The answer must be every line of the records below that holds the word "Streptococcus".
....................
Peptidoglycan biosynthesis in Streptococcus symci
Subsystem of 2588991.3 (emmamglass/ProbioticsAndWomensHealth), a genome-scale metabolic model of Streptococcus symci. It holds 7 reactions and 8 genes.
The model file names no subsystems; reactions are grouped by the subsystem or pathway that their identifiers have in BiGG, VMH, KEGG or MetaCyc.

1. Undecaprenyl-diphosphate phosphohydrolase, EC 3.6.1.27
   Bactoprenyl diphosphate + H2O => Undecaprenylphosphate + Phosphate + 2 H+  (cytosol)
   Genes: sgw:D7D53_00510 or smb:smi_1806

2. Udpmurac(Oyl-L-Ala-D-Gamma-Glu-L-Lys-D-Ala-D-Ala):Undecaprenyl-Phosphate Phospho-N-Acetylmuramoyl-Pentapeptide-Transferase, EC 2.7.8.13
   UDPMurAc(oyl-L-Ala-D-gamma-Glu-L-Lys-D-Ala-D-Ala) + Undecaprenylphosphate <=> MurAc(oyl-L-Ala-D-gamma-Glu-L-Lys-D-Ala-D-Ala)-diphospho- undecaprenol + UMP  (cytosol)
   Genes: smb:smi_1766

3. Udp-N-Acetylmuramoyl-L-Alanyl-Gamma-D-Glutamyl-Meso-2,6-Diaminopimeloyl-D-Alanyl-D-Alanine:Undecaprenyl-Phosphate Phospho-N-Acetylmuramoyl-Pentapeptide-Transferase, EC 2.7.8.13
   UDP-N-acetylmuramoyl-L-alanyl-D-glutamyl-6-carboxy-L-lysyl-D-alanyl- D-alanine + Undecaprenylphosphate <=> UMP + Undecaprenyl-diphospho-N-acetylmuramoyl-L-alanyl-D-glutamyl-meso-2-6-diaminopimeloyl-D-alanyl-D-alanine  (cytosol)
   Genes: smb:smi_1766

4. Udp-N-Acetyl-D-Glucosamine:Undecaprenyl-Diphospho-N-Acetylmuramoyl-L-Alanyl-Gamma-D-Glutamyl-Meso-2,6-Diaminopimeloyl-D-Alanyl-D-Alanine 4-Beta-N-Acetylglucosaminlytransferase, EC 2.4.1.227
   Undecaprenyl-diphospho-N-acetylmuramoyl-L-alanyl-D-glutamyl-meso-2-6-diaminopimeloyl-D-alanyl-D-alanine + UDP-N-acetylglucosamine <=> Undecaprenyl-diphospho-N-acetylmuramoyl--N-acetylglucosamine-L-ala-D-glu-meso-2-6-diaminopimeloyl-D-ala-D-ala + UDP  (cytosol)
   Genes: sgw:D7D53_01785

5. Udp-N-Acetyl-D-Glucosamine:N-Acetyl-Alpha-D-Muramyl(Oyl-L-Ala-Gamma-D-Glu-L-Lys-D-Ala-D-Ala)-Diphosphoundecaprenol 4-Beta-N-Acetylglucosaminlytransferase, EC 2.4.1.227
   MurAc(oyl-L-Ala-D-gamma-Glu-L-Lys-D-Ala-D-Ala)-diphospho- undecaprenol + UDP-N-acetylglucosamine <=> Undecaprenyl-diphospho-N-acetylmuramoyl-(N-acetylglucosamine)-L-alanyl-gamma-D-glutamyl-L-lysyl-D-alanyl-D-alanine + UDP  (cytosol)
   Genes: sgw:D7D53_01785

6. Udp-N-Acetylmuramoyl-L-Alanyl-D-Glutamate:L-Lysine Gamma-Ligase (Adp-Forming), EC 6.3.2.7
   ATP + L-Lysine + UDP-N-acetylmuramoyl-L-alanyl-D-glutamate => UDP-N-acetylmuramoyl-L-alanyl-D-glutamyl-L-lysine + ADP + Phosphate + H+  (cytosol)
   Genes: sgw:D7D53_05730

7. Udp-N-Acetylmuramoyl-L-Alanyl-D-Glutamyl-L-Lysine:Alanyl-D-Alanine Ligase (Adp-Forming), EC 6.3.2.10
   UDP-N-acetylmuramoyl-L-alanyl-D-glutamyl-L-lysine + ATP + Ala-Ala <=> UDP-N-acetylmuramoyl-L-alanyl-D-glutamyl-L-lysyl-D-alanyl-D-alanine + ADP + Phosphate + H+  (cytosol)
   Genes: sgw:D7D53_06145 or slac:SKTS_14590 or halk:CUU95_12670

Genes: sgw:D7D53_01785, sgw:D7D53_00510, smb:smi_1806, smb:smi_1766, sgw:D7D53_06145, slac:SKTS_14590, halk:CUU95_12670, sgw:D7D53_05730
....................
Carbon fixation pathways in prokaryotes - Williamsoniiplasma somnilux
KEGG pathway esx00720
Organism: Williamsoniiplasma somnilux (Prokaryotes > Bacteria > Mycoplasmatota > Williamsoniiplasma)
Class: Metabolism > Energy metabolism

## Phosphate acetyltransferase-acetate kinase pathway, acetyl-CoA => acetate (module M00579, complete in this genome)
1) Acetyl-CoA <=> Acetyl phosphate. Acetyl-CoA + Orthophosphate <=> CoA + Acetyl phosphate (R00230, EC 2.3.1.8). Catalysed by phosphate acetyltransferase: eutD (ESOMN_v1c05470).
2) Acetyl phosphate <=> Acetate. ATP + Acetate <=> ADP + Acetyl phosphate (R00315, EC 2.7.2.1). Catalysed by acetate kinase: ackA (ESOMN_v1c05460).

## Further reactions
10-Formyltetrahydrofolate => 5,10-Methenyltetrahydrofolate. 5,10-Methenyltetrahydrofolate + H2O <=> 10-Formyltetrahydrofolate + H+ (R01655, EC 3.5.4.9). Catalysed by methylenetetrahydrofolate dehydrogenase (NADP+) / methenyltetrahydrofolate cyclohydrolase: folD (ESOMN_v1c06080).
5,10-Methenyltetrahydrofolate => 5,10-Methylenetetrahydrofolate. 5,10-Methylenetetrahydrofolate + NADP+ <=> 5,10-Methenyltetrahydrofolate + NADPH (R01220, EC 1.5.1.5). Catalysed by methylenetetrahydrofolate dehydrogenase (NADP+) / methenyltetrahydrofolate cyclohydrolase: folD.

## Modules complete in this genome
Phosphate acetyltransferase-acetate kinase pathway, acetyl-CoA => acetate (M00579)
....................
# EXPECTED ANSWER:
Peptidoglycan biosynthesis in Streptococcus symci
Subsystem of 2588991.3 (emmamglass/ProbioticsAndWomensHealth), a genome-scale metabolic model of Streptococcus symci. It holds 7 reactions and 8 genes.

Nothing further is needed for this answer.